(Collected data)
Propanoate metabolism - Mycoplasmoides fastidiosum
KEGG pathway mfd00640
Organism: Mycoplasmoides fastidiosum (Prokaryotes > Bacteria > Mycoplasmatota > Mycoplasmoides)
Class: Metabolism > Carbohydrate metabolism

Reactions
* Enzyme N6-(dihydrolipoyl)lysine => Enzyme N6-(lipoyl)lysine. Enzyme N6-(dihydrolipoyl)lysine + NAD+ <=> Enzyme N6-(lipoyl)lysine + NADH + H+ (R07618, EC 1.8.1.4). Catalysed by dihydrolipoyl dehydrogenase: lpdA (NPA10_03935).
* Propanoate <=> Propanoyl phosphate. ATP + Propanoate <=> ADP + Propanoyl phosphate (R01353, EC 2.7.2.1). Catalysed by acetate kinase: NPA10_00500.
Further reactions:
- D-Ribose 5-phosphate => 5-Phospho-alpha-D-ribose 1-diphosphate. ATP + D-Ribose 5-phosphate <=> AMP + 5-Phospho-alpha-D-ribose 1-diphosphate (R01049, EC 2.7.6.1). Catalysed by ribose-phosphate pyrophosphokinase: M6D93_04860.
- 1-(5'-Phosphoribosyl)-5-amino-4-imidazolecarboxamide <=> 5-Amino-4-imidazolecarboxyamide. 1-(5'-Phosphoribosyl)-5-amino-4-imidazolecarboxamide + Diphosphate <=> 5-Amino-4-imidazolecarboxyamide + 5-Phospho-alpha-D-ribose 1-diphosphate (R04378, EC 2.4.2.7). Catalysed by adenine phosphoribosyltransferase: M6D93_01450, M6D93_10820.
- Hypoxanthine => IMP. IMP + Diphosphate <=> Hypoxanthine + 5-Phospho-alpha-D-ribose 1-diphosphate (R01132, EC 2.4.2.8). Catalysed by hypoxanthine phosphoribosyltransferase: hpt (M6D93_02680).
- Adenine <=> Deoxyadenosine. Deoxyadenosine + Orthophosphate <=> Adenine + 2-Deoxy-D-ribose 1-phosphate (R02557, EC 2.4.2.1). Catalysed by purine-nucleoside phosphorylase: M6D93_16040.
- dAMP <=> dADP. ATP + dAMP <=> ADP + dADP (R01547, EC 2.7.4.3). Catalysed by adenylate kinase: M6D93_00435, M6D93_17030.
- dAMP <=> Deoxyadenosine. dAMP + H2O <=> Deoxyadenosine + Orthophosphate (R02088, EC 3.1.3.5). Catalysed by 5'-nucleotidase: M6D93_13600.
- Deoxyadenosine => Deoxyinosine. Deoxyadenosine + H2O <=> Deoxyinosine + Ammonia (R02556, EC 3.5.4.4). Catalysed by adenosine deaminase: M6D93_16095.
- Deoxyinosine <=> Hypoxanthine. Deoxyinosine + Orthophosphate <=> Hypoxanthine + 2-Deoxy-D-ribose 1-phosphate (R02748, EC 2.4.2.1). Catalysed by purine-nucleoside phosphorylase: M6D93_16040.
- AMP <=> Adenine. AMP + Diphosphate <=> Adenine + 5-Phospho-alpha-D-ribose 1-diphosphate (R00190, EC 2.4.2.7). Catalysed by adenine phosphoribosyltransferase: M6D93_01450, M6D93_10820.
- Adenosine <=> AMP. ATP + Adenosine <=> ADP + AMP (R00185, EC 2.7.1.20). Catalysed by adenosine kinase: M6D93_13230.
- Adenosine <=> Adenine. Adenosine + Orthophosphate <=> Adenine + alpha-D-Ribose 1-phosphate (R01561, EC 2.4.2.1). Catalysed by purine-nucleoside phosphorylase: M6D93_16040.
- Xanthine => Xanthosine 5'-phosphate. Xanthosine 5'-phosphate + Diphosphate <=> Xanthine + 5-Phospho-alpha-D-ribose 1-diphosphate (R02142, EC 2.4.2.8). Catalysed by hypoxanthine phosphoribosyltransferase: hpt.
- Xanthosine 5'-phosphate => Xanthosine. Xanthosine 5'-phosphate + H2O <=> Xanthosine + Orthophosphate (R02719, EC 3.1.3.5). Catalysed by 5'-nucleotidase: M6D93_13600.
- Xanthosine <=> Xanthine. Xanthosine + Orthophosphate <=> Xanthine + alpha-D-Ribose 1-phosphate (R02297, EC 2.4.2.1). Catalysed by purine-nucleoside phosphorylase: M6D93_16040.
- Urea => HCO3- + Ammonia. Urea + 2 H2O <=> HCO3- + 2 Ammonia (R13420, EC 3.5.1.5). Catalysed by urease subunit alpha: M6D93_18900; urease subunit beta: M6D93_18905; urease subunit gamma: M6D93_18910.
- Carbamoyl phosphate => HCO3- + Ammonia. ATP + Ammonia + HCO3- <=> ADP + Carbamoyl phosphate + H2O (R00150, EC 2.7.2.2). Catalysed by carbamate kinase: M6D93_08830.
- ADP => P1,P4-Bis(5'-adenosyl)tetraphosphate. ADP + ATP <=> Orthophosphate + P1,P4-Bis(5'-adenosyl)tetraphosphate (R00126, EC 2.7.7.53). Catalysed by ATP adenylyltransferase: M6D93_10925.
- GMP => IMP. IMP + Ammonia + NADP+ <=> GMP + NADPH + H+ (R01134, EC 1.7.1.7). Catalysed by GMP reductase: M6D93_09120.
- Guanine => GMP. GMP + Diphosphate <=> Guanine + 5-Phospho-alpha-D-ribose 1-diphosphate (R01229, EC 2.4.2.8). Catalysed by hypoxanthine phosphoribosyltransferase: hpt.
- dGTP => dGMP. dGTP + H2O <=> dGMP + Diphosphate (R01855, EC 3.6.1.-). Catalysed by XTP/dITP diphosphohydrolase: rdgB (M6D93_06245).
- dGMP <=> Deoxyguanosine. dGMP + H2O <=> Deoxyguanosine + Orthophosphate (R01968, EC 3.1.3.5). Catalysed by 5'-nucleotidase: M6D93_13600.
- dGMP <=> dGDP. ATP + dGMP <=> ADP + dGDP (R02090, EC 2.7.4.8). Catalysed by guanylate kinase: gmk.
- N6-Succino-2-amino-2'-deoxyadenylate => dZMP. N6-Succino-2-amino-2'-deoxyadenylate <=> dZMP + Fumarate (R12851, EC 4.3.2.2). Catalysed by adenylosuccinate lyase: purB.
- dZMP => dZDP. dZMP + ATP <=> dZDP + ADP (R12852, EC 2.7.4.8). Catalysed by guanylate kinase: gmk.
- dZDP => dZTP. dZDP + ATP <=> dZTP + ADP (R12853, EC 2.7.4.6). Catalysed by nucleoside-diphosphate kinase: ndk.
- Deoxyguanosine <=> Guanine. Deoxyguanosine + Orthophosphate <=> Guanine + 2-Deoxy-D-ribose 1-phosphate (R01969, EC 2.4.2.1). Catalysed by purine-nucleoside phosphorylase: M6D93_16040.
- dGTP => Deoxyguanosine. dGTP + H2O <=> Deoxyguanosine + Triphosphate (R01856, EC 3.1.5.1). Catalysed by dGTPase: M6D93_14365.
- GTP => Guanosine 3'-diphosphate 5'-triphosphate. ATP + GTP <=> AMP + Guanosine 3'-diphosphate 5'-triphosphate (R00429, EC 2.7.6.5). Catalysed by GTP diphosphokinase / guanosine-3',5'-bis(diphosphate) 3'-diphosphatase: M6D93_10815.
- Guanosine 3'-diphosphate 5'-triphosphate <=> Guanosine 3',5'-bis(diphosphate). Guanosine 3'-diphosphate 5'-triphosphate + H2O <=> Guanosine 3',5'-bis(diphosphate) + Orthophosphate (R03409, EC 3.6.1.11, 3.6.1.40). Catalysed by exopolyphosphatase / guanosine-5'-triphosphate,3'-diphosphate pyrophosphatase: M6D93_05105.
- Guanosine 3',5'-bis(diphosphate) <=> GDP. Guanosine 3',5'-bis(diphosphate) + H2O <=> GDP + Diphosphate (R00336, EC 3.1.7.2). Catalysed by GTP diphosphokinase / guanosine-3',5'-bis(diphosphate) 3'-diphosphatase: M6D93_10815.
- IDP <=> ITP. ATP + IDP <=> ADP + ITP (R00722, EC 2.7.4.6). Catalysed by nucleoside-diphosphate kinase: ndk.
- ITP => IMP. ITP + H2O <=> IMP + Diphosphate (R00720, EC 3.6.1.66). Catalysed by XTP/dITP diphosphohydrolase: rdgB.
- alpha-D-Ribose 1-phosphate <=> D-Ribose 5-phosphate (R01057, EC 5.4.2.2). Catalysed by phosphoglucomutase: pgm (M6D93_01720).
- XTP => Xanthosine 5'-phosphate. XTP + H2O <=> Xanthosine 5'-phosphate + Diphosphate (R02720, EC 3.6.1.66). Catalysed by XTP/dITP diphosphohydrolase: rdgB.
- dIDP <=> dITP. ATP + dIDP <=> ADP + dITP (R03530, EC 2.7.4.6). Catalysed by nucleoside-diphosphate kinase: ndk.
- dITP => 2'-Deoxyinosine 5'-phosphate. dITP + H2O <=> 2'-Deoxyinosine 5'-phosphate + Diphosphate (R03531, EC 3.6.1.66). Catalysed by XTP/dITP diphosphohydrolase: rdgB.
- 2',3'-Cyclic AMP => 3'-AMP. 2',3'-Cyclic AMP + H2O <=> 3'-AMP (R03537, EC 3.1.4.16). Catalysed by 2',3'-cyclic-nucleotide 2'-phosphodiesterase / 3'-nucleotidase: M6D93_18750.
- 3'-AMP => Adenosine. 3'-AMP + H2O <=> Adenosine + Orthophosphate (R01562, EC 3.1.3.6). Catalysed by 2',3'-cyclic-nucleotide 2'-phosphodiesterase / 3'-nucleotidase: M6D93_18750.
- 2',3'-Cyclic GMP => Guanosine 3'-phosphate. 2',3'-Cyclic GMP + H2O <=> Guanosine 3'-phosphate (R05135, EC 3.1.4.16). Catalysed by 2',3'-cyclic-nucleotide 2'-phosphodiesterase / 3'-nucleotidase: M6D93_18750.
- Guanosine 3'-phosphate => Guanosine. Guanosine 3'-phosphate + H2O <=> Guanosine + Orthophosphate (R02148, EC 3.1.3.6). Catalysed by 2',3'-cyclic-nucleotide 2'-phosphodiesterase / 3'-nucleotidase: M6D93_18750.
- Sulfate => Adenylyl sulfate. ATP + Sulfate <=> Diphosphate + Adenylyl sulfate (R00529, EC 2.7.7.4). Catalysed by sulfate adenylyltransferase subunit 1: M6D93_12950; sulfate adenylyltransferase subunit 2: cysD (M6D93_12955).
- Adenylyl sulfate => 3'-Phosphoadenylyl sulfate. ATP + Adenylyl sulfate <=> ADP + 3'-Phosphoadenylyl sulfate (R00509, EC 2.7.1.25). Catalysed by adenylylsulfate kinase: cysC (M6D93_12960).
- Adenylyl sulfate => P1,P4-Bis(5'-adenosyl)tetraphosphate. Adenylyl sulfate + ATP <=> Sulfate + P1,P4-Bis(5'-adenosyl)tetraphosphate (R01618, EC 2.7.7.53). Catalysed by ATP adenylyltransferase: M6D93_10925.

* * *

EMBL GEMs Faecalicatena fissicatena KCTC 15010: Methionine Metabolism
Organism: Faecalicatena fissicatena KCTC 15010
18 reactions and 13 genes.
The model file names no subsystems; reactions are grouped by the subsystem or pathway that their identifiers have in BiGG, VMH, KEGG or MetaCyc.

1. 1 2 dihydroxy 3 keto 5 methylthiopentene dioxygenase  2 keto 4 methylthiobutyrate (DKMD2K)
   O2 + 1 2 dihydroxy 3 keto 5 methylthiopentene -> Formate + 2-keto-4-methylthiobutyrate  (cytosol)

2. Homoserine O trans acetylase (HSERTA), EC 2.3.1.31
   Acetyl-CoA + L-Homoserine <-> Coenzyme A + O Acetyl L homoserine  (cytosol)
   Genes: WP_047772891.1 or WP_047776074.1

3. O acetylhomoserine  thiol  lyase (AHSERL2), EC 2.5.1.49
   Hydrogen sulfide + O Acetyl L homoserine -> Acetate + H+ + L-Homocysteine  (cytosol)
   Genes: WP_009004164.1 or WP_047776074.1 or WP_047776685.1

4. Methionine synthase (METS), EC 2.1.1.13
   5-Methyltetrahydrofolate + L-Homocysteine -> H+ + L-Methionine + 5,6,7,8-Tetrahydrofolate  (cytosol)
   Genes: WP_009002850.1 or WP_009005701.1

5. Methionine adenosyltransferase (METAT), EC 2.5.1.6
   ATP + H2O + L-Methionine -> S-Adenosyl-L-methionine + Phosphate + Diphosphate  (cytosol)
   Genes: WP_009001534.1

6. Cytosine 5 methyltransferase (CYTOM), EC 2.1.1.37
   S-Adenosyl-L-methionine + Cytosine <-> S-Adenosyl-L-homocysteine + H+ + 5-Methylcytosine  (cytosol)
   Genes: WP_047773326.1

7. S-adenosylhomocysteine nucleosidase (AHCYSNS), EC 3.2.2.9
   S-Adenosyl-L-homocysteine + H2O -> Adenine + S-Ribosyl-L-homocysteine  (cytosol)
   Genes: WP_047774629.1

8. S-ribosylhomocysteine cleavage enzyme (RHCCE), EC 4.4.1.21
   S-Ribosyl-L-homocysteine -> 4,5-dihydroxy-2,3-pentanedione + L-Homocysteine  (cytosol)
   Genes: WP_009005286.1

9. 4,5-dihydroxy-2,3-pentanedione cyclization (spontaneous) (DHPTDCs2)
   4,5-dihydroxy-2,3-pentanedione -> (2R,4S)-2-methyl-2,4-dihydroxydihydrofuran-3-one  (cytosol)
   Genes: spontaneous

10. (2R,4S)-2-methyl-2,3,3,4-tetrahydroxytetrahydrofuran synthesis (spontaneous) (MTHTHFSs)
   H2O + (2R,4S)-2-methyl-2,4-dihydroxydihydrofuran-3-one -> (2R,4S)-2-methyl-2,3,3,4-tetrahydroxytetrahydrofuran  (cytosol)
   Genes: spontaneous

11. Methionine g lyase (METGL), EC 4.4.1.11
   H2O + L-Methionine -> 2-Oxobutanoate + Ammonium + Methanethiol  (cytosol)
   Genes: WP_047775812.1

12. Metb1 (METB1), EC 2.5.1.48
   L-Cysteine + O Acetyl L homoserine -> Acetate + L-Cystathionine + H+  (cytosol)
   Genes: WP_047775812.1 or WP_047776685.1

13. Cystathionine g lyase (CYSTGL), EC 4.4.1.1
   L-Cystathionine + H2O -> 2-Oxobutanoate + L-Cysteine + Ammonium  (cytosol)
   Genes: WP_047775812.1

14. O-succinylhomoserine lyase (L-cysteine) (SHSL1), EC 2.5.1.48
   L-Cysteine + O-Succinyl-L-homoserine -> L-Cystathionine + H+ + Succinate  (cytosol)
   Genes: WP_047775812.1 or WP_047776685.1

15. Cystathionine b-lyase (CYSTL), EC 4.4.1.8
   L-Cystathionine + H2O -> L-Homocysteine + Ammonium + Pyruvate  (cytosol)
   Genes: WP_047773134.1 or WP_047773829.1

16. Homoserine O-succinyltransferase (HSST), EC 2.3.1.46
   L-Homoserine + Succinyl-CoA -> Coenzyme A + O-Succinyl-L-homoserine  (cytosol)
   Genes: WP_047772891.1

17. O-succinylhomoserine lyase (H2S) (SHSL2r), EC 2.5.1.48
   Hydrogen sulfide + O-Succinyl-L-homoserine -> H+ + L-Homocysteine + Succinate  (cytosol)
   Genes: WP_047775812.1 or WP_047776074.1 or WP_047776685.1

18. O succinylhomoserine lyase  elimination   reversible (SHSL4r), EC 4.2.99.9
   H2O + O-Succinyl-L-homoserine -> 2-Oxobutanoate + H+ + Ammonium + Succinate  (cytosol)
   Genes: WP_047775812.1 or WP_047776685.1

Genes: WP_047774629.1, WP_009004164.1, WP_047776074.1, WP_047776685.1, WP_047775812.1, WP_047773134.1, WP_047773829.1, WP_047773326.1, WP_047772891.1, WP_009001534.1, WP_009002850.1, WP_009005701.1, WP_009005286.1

...

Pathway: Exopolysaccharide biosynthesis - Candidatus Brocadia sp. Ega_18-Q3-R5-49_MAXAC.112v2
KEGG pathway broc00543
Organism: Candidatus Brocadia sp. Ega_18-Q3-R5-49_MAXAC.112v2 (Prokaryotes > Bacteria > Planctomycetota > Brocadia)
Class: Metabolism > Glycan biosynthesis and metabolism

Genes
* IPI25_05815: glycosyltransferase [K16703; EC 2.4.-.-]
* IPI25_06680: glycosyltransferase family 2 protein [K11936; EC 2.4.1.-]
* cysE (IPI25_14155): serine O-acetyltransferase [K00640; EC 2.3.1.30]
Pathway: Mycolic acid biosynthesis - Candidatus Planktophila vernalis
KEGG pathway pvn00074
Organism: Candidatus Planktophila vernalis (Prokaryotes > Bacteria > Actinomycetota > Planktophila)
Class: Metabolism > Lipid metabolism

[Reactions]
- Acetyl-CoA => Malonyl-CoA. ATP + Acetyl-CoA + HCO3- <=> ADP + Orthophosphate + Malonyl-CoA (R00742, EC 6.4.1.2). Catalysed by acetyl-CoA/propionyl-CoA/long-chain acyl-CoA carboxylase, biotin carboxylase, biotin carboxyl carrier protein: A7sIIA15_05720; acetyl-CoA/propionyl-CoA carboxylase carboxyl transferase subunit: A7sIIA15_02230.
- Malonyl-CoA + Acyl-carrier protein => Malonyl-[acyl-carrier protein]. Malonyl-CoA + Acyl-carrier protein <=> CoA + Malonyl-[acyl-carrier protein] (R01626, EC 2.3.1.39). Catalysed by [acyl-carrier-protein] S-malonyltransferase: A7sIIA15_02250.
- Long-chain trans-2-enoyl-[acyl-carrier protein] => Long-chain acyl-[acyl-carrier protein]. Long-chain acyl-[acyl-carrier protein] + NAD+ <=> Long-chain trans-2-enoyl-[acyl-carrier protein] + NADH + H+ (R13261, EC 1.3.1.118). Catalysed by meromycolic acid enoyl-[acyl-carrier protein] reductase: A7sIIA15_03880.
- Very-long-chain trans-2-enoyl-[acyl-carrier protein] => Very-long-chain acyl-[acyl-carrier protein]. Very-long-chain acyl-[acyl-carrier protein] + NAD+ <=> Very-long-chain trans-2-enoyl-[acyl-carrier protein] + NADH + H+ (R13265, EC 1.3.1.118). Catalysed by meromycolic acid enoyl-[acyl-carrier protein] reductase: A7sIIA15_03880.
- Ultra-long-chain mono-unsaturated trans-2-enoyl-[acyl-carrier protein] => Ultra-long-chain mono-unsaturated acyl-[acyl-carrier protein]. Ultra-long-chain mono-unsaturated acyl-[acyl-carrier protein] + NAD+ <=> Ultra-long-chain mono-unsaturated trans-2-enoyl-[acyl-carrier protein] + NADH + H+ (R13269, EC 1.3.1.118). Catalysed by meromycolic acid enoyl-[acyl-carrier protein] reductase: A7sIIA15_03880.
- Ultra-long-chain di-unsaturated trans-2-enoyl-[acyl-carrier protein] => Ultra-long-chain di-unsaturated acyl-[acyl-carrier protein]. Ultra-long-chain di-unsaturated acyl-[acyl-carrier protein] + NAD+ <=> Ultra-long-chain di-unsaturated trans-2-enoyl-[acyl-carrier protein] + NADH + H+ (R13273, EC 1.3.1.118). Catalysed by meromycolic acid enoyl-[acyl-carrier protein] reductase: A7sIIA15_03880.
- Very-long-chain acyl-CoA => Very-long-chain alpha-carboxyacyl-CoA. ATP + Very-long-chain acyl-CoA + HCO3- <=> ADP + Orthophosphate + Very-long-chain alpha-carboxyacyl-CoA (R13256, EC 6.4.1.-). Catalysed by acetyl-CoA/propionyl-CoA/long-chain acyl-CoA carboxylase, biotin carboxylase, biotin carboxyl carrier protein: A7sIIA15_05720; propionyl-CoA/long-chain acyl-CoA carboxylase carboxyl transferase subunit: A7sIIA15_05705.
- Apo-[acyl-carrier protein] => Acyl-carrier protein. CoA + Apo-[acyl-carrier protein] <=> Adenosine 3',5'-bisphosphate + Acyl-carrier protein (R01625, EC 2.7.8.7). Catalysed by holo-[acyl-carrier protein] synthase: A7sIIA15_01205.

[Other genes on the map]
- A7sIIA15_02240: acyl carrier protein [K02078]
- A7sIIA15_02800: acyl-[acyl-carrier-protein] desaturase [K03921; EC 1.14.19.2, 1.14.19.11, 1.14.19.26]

> **THE TASK**
When a line of the records above contains the string "Propanoate", count it once; then give the total and nothing else.

> **OUTPUT OF THE EXERCISE**
2